◆ **EXERCISE GOAL**:
Your answer should be the records below, repeated exactly as they stand.

(INFORMATION SUPPLIED begins)

Aminoacyl-tRNA biosynthesis - Sulfitobacter sp. PM12
KEGG pathway sulp00970
Organism: Sulfitobacter sp. PM12 (Prokaryotes > Bacteria > Alphaproteobacteria > Sulfitobacter)
Only part of this genome's gene assignments is listed here.
Class: Genetic Information Processing > Translation

[Reactions]
- L-Tyrosine => L-Tyrosyl-tRNA(Tyr). ATP + L-Tyrosine + tRNA(Tyr) <=> AMP + Diphosphate + L-Tyrosyl-tRNA(Tyr) (R02918, EC 6.1.1.1). Catalysed by tyrosyl-tRNA synthetase: tyrS (AADW22_10675).
- L-Alanine => L-Alanyl-tRNA. ATP + L-Alanine + tRNA(Ala) <=> AMP + Diphosphate + L-Alanyl-tRNA (R03038, EC 6.1.1.7). Catalysed by alanyl-tRNA synthetase: alaS (AADW22_08480).
- L-Arginine => L-Arginyl-tRNA(Arg). ATP + L-Arginine + tRNA(Arg) <=> AMP + Diphosphate + L-Arginyl-tRNA(Arg) (R03646, EC 6.1.1.19). Catalysed by arginyl-tRNA synthetase: argS (AADW22_10760).
- L-Asparaginyl-tRNA(Asn) => L-Aspartyl-tRNA(Asn). L-Asparaginyl-tRNA(Asn) + L-Glutamate + Orthophosphate + ADP <=> L-Aspartyl-tRNA(Asn) + L-Glutamine + ATP + H2O (R04212, EC 6.3.5.6). Catalysed by aspartyl-tRNA(Asn)/glutamyl-tRNA(Gln) amidotransferase subunit A: AADW22_00685; aspartyl-tRNA(Asn)/glutamyl-tRNA(Gln) amidotransferase subunit B: gatB (AADW22_11580); aspartyl-tRNA(Asn)/glutamyl-tRNA(Gln) amidotransferase subunit C: gatC (AADW22_06360).
- L-Cysteine => L-Cysteinyl-tRNA(Cys). ATP + L-Cysteine + tRNA(Cys) <=> AMP + Diphosphate + L-Cysteinyl-tRNA(Cys) (R03650, EC 6.1.1.16). Catalysed by cysteinyl-tRNA synthetase: cysS (AADW22_10825).
- Glutaminyl-tRNA => L-Glutamyl-tRNA(Gln). Glutaminyl-tRNA + L-Glutamate + Orthophosphate + ADP <=> L-Glutamyl-tRNA(Gln) + L-Glutamine + ATP + H2O (R03905, EC 6.3.5.7). Catalysed by aspartyl-tRNA(Asn)/glutamyl-tRNA(Gln) amidotransferase subunit A: AADW22_00685; aspartyl-tRNA(Asn)/glutamyl-tRNA(Gln) amidotransferase subunit B: gatB; aspartyl-tRNA(Asn)/glutamyl-tRNA(Gln) amidotransferase subunit C: gatC.
- Glycine => Glycyl-tRNA(Gly). ATP + Glycine + tRNA(Gly) <=> AMP + Diphosphate + Glycyl-tRNA(Gly) (R03654, EC 6.1.1.14). Catalysed by glycyl-tRNA synthetase beta chain: glyS (AADW22_11905).
- L-Histidine => L-Histidyl-tRNA(His). ATP + L-Histidine + tRNA(His) <=> AMP + Diphosphate + L-Histidyl-tRNA(His) (R03655, EC 6.1.1.21). Catalysed by histidyl-tRNA synthetase: hisS (AADW22_05760).
- L-Isoleucine => L-Isoleucyl-tRNA(Ile). ATP + L-Isoleucine + tRNA(Ile) <=> AMP + Diphosphate + L-Isoleucyl-tRNA(Ile) (R03656, EC 6.1.1.5). Catalysed by isoleucyl-tRNA synthetase: ileS (AADW22_04880).
- L-Leucine => L-Leucyl-tRNA. ATP + L-Leucine + tRNA(Leu) <=> AMP + Diphosphate + L-Leucyl-tRNA (R03657, EC 6.1.1.4). Catalysed by leucyl-tRNA synthetase: leuS (AADW22_00745).
- L-Methionine => L-Methionyl-tRNA. ATP + L-Methionine + tRNA(Met) <=> AMP + Diphosphate + L-Methionyl-tRNA (R03659, EC 6.1.1.10). Catalysed by methionyl-tRNA synthetase: metG (AADW22_12500).
- L-Methionyl-tRNA + 10-Formyltetrahydrofolate <=> Tetrahydrofolate + N-Formylmethionyl-tRNA (R03940, EC 2.1.2.9). Catalysed by methionyl-tRNA formyltransferase: fmt (AADW22_14345).
- L-Phenylalanine => L-Phenylalanyl-tRNA(Phe). ATP + L-Phenylalanine + tRNA(Phe) <=> AMP + Diphosphate + L-Phenylalanyl-tRNA(Phe) (R03660, EC 6.1.1.20). Catalysed by phenylalanyl-tRNA synthetase alpha chain: pheS (AADW22_03515); phenylalanyl-tRNA synthetase beta chain: pheT (AADW22_03530).
- L-Proline => L-Prolyl-tRNA(Pro). ATP + L-Proline + tRNA(Pro) <=> AMP + Diphosphate + L-Prolyl-tRNA(Pro) (R03661, EC 6.1.1.15). Catalysed by prolyl-tRNA synthetase: proS (AADW22_06605).
- L-Serine => L-Seryl-tRNA(Ser). ATP + L-Serine + tRNA(Ser) <=> AMP + Diphosphate + L-Seryl-tRNA(Ser) (R03662, EC 6.1.1.11). Catalysed by seryl-tRNA synthetase: serS (AADW22_07365).
- L-Threonine => L-Threonyl-tRNA(Thr). ATP + L-Threonine + tRNA(Thr) <=> AMP + Diphosphate + L-Threonyl-tRNA(Thr) (R03663, EC 6.1.1.3). Catalysed by threonyl-tRNA synthetase: thrS (AADW22_06770).
- L-Tryptophan => L-Tryptophanyl-tRNA(Trp). ATP + L-Tryptophan + tRNA(Trp) <=> AMP + Diphosphate + L-Tryptophanyl-tRNA(Trp) (R03664, EC 6.1.1.2). Catalysed by tryptophanyl-tRNA synthetase: trpS (AADW22_03665).
- L-Valine => L-Valyl-tRNA(Val). ATP + L-Valine + tRNA(Val) <=> AMP + Diphosphate + L-Valyl-tRNA(Val) (R03665, EC 6.1.1.9). Catalysed by valyl-tRNA synthetase: AADW22_12575.
- L-Aspartate => L-Aspartyl-tRNA(Asp). tRNA(Asp) + L-Aspartate + ATP <=> L-Aspartyl-tRNA(Asp) + Diphosphate + AMP (R05577, EC 6.1.1.12). Catalysed by aspartyl-tRNA synthetase: aspS (AADW22_03620).
- L-Glutamate => L-Glutamyl-tRNA(Glu). tRNA(Glu) + L-Glutamate + ATP <=> L-Glutamyl-tRNA(Glu) + Diphosphate + AMP (R05578, EC 6.1.1.17). Catalysed by glutamyl-tRNA synthetase: gltX (AADW22_03880), gltX (AADW22_11000).
- L-Serine => L-Seryl-tRNA(Sec). ATP + L-Serine + tRNA(Sec) <=> AMP + Diphosphate + L-Seryl-tRNA(Sec) (R08218, EC 6.1.1.11). Catalysed by seryl-tRNA synthetase: serS.
- L-Seryl-tRNA(Sec) => L-Selenocysteinyl-tRNA(Sec). L-Seryl-tRNA(Sec) + Selenophosphoric acid <=> L-Selenocysteinyl-tRNA(Sec) + Orthophosphate (R08219, EC 2.9.1.1). Catalysed by L-seryl-tRNA(Ser) seleniumtransferase: selA (AADW22_04090).

[Other genes on the map]
- AADW22_08425: tRNA-Asn [K14220]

(INFORMATION SUPPLIED ends)

◆ **EXERCISE RESPONSE**:
Aminoacyl-tRNA biosynthesis - Sulfitobacter sp. PM12
KEGG pathway sulp00970
Organism: Sulfitobacter sp. PM12 (Prokaryotes > Bacteria > Alphaproteobacteria > Sulfitobacter)
Only part of this genome's gene assignments is listed here.
Class: Genetic Information Processing > Translation

[Reactions]
- L-Tyrosine => L-Tyrosyl-tRNA(Tyr). ATP + L-Tyrosine + tRNA(Tyr) <=> AMP + Diphosphate + L-Tyrosyl-tRNA(Tyr) (R02918, EC 6.1.1.1). Catalysed by tyrosyl-tRNA synthetase: tyrS (AADW22_10675).
- L-Alanine => L-Alanyl-tRNA. ATP + L-Alanine + tRNA(Ala) <=> AMP + Diphosphate + L-Alanyl-tRNA (R03038, EC 6.1.1.7). Catalysed by alanyl-tRNA synthetase: alaS (AADW22_08480).
- L-Arginine => L-Arginyl-tRNA(Arg). ATP + L-Arginine + tRNA(Arg) <=> AMP + Diphosphate + L-Arginyl-tRNA(Arg) (R03646, EC 6.1.1.19). Catalysed by arginyl-tRNA synthetase: argS (AADW22_10760).
- L-Asparaginyl-tRNA(Asn) => L-Aspartyl-tRNA(Asn). L-Asparaginyl-tRNA(Asn) + L-Glutamate + Orthophosphate + ADP <=> L-Aspartyl-tRNA(Asn) + L-Glutamine + ATP + H2O (R04212, EC 6.3.5.6). Catalysed by aspartyl-tRNA(Asn)/glutamyl-tRNA(Gln) amidotransferase subunit A: AADW22_00685; aspartyl-tRNA(Asn)/glutamyl-tRNA(Gln) amidotransferase subunit B: gatB (AADW22_11580); aspartyl-tRNA(Asn)/glutamyl-tRNA(Gln) amidotransferase subunit C: gatC (AADW22_06360).
- L-Cysteine => L-Cysteinyl-tRNA(Cys). ATP + L-Cysteine + tRNA(Cys) <=> AMP + Diphosphate + L-Cysteinyl-tRNA(Cys) (R03650, EC 6.1.1.16). Catalysed by cysteinyl-tRNA synthetase: cysS (AADW22_10825).
- Glutaminyl-tRNA => L-Glutamyl-tRNA(Gln). Glutaminyl-tRNA + L-Glutamate + Orthophosphate + ADP <=> L-Glutamyl-tRNA(Gln) + L-Glutamine + ATP + H2O (R03905, EC 6.3.5.7). Catalysed by aspartyl-tRNA(Asn)/glutamyl-tRNA(Gln) amidotransferase subunit A: AADW22_00685; aspartyl-tRNA(Asn)/glutamyl-tRNA(Gln) amidotransferase subunit B: gatB; aspartyl-tRNA(Asn)/glutamyl-tRNA(Gln) amidotransferase subunit C: gatC.
- Glycine => Glycyl-tRNA(Gly). ATP + Glycine + tRNA(Gly) <=> AMP + Diphosphate + Glycyl-tRNA(Gly) (R03654, EC 6.1.1.14). Catalysed by glycyl-tRNA synthetase beta chain: glyS (AADW22_11905).
- L-Histidine => L-Histidyl-tRNA(His). ATP + L-Histidine + tRNA(His) <=> AMP + Diphosphate + L-Histidyl-tRNA(His) (R03655, EC 6.1.1.21). Catalysed by histidyl-tRNA synthetase: hisS (AADW22_05760).
- L-Isoleucine => L-Isoleucyl-tRNA(Ile). ATP + L-Isoleucine + tRNA(Ile) <=> AMP + Diphosphate + L-Isoleucyl-tRNA(Ile) (R03656, EC 6.1.1.5). Catalysed by isoleucyl-tRNA synthetase: ileS (AADW22_04880).
- L-Leucine => L-Leucyl-tRNA. ATP + L-Leucine + tRNA(Leu) <=> AMP + Diphosphate + L-Leucyl-tRNA (R03657, EC 6.1.1.4). Catalysed by leucyl-tRNA synthetase: leuS (AADW22_00745).
- L-Methionine => L-Methionyl-tRNA. ATP + L-Methionine + tRNA(Met) <=> AMP + Diphosphate + L-Methionyl-tRNA (R03659, EC 6.1.1.10). Catalysed by methionyl-tRNA synthetase: metG (AADW22_12500).
- L-Methionyl-tRNA + 10-Formyltetrahydrofolate <=> Tetrahydrofolate + N-Formylmethionyl-tRNA (R03940, EC 2.1.2.9). Catalysed by methionyl-tRNA formyltransferase: fmt (AADW22_14345).
- L-Phenylalanine => L-Phenylalanyl-tRNA(Phe). ATP + L-Phenylalanine + tRNA(Phe) <=> AMP + Diphosphate + L-Phenylalanyl-tRNA(Phe) (R03660, EC 6.1.1.20). Catalysed by phenylalanyl-tRNA synthetase alpha chain: pheS (AADW22_03515); phenylalanyl-tRNA synthetase beta chain: pheT (AADW22_03530).
- L-Proline => L-Prolyl-tRNA(Pro). ATP + L-Proline + tRNA(Pro) <=> AMP + Diphosphate + L-Prolyl-tRNA(Pro) (R03661, EC 6.1.1.15). Catalysed by prolyl-tRNA synthetase: proS (AADW22_06605).
- L-Serine => L-Seryl-tRNA(Ser). ATP + L-Serine + tRNA(Ser) <=> AMP + Diphosphate + L-Seryl-tRNA(Ser) (R03662, EC 6.1.1.11). Catalysed by seryl-tRNA synthetase: serS (AADW22_07365).
- L-Threonine => L-Threonyl-tRNA(Thr). ATP + L-Threonine + tRNA(Thr) <=> AMP + Diphosphate + L-Threonyl-tRNA(Thr) (R03663, EC 6.1.1.3). Catalysed by threonyl-tRNA synthetase: thrS (AADW22_06770).
- L-Tryptophan => L-Tryptophanyl-tRNA(Trp). ATP + L-Tryptophan + tRNA(Trp) <=> AMP + Diphosphate + L-Tryptophanyl-tRNA(Trp) (R03664, EC 6.1.1.2). Catalysed by tryptophanyl-tRNA synthetase: trpS (AADW22_03665).
- L-Valine => L-Valyl-tRNA(Val). ATP + L-Valine + tRNA(Val) <=> AMP + Diphosphate + L-Valyl-tRNA(Val) (R03665, EC 6.1.1.9). Catalysed by valyl-tRNA synthetase: AADW22_12575.
- L-Aspartate => L-Aspartyl-tRNA(Asp). tRNA(Asp) + L-Aspartate + ATP <=> L-Aspartyl-tRNA(Asp) + Diphosphate + AMP (R05577, EC 6.1.1.12). Catalysed by aspartyl-tRNA synthetase: aspS (AADW22_03620).
- L-Glutamate => L-Glutamyl-tRNA(Glu). tRNA(Glu) + L-Glutamate + ATP <=> L-Glutamyl-tRNA(Glu) + Diphosphate + AMP (R05578, EC 6.1.1.17). Catalysed by glutamyl-tRNA synthetase: gltX (AADW22_03880), gltX (AADW22_11000).
- L-Serine => L-Seryl-tRNA(Sec). ATP + L-Serine + tRNA(Sec) <=> AMP + Diphosphate + L-Seryl-tRNA(Sec) (R08218, EC 6.1.1.11). Catalysed by seryl-tRNA synthetase: serS.
- L-Seryl-tRNA(Sec) => L-Selenocysteinyl-tRNA(Sec). L-Seryl-tRNA(Sec) + Selenophosphoric acid <=> L-Selenocysteinyl-tRNA(Sec) + Orthophosphate (R08219, EC 2.9.1.1). Catalysed by L-seryl-tRNA(Ser) seleniumtransferase: selA (AADW22_04090).

[Other genes on the map]
- AADW22_08425: tRNA-Asn [K14220]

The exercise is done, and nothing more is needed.